### [Activity]
Restate verbatim the span of lines below between the line with "Thiamin [extracellular space]" and the line with "259. Thymidine Transport", including those two lines, and only that span.

Data excerpts
────────

A KEGG organism pathway
Organism: Acidithiobacillus ferridurans (Prokaryotes > Bacteria > other Pseudomonadota > Acidithiobacillus)

## Reactions
- di-trans,poly-cis-Undecaprenyl diphosphate => di-trans,poly-cis-Undecaprenyl phosphate. di-trans,poly-cis-Undecaprenyl diphosphate + H2O <=> di-trans,poly-cis-Undecaprenyl phosphate + Orthophosphate (R05627, EC 3.6.1.27). Catalysed by undecaprenyl-diphosphatase: AFERRID_18770.
- UDP-D-glucose + 1,2-Diacyl-sn-glycerol => alpha-Glc-DAG. UDP-D-glucose + 1,2-Diacyl-sn-glycerol <=> UDP + alpha-Glc-DAG (R12902, EC 2.4.1.337). Catalysed by 1,2-diacylglycerol 3-alpha-glucosyltransferase: AFERRID_22480.

The pathway described above: Teichoic acid biosynthesis - Acidithiobacillus ferridurans
KEGG pathway afj00552
Class: Metabolism > Glycan biosynthesis and metabolism

Teichoic acids (TAs) are a class of cell surface glycopolymers found in the cell wall of Gram-positive bacteria. They are anionic polymers consisting of glycerol phosphate (GroP) or ribitol phosphate (RboP) repeat units linked by phosphodiester bonds. There are two types of teichoic acids: wall teichoic acid (WTA), which is attached to peptidoglycan by a disaccharide linkage unit, and lipoteichoic acid (LTA), which is attached to the plasma membrane by the Glc-DAG anchor. The repat units of both WTA and LTA may further be modified by glycosyl residues and/or D-alanine esters, generating structural variations.
246. sulfate diffusion extracellular to periplasm (SO4tex)
   sulfate [extracellular space] <-> sulfate [periplasm]

247. sulfate transport in via proton symport, periplasmatic (SO4t2pp)
   H+ [periplasm] + sulfate [periplasm] <-> H+ [cytosol] + sulfate [cytosol]

248. Spermidine diffusion extracellular to periplasm (SPMDtex)
   Spermidine [extracellular space] <-> Spermidine [periplasm]

249. spermidine transport via ABC system, periplasmatic (SPMDabcpp), EC 3.6.3.31
   ATP [cytosol] + H2O [cytosol] + Spermidine [periplasm] -> ADP [cytosol] + H+ [cytosol] + phosphate [cytosol] + Spermidine [cytosol]

250. Succinate diffusion extracellular to periplasm (SUCCtex)
   Succinate [extracellular space] <-> Succinate [periplasm]

251. succinate transport via proton symport, periplasmatic (SUCCt2rpp)
   H+ [periplasm] + Succinate [periplasm] <-> H+ [cytosol] + Succinate [cytosol]

252. Sucrose diffusion extracellular to periplasm (SUCRtex)
   Sucrose [extracellular space] <-> Sucrose [periplasm]

253. sucrose transport via PEP:Pyr PTS, periplasmatic (SUCptspp)
   Phosphoenolpyruvate [cytosol] + Sucrose [periplasm] -> Pyruvate [cytosol] + Sucrose 6-phosphate [cytosol]

254. Thiamin diffusion extracellular to periplasm (THMtex)
   Thiamin [extracellular space] <-> Thiamin [periplasm]

255. thiamine transport via ABC system, periplasmatic (THMabcpp)
   ATP [cytosol] + H2O [cytosol] + Thiamin [periplasm] -> ADP [cytosol] + H+ [cytosol] + phosphate [cytosol] + Thiamin [cytosol]

256. L-threonine diffusion extracellular to periplasm (THR_Ltex)
   L-threonine [extracellular space] <-> L-threonine [periplasm]

257. L-threonine reversible transport via proton symport, periplasmatic (THRt2rpp)
   H+ [periplasm] + L-threonine [periplasm] <-> H+ [cytosol] + L-threonine [cytosol]

258. Thymidine diffusion extracellular to periplasm (THYMDtex)
   Thymidine [extracellular space] <-> Thymidine [periplasm]

259. Thymidine Transport in via Proton Symport Reversible, periplasmatic (THMDt2rpp)
   H+ [periplasm] + Thymidine [periplasm] <-> H+ [cytosol] + Thymidine [cytosol]

260. Trehalose diffusion extracellular to periplasm (TREtex)
   Trehalose [extracellular space] <-> Trehalose [periplasm]

261. trehalose transport via PEP:Pyr PTS, periplasmatic (TREptspp), EC 2.7.1.69
   Phosphoenolpyruvate [cytosol] + Trehalose [periplasm] -> Pyruvate [cytosol] + alpha,alpha-Trehalose 6-phosphate [cytosol]

262. L-tryptophan diffusion extracellular to periplasm (TRP_Ltex)
   L-tryptophan [extracellular space] <-> L-tryptophan [periplasm]

263. L-tryptophan reversible transport via proton symport, periplasmatic (TRPt2rpp)
   H+ [periplasm] + L-tryptophan [periplasm] <-> H+ [cytosol] + L-tryptophan [cytosol]

264. tetradecanoate (n-C14:0) diffusion extracellular to periplasm (TTDCAtex)
   tetradecanoate (n-C14:0) [extracellular space] <-> tetradecanoate (n-C14:0) [periplasm]
Organism: Allium sativum
Source: MapMan bin assignment (PLAZA 5.0)

Genes assigned to this bin (7):
Asa0G02826 Asa2G05939 Asa4G02900 Asa4G02902 Asa6G07166 Asa7G06848 Asa7G06849

MapMan bin: Phytohormone action > jasmonic acid > biosynthesis > acyl-CoA thioesterase (ACH)
Identifier: 11.7.1.9
Parent terms: is a Phytohormone action > jasmonic acid > biosynthesis
Organism: Elaeis guineensis. Proteins placed by automatic annotation (unreviewed entries).

Sub-pathway: (R)-mevalonate from acetyl-CoA
Step 2 of 3: hydroxymethylglutaryl-CoA synthase (EC 2.3.3.10). Genes: H6TNP8, LOC105034095 (A0A6I9QD55), LOC105043374 (A0A6I9R259), LOC105059342 (A0A6I9SCN6)
  acetoacetyl-CoA + acetyl-CoA + H2O = (3S)-3-hydroxy-3-methylglutaryl-CoA + CoA + H(+) [RHEA:10188]
Step 3 of 3: hydroxymethylglutaryl-CoA reductase (NADPH) (EC 1.1.1.34). Genes: LOC105049376 (A0A6I9RJE4), LOC105052870 (A0A6I9RUK2)
  (R)-mevalonate + 2 NADP(+) + CoA = (3S)-3-hydroxy-3-methylglutaryl-CoA + 2 NADPH + 2 H(+) [RHEA:15989]

Pathway: (R)-mevalonate biosynthesis (metabolic intermediate biosynthesis) in Elaeis guineensis.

────────

### [Output for this task]
   Thiamin [extracellular space] <-> Thiamin [periplasm]

255. thiamine transport via ABC system, periplasmatic (THMabcpp)
   ATP [cytosol] + H2O [cytosol] + Thiamin [periplasm] -> ADP [cytosol] + H+ [cytosol] + phosphate [cytosol] + Thiamin [cytosol]

256. L-threonine diffusion extracellular to periplasm (THR_Ltex)
   L-threonine [extracellular space] <-> L-threonine [periplasm]

257. L-threonine reversible transport via proton symport, periplasmatic (THRt2rpp)
   H+ [periplasm] + L-threonine [periplasm] <-> H+ [cytosol] + L-threonine [cytosol]

258. Thymidine diffusion extracellular to periplasm (THYMDtex)
   Thymidine [extracellular space] <-> Thymidine [periplasm]

259. Thymidine Transport in via Proton Symport Reversible, periplasmatic (THMDt2rpp)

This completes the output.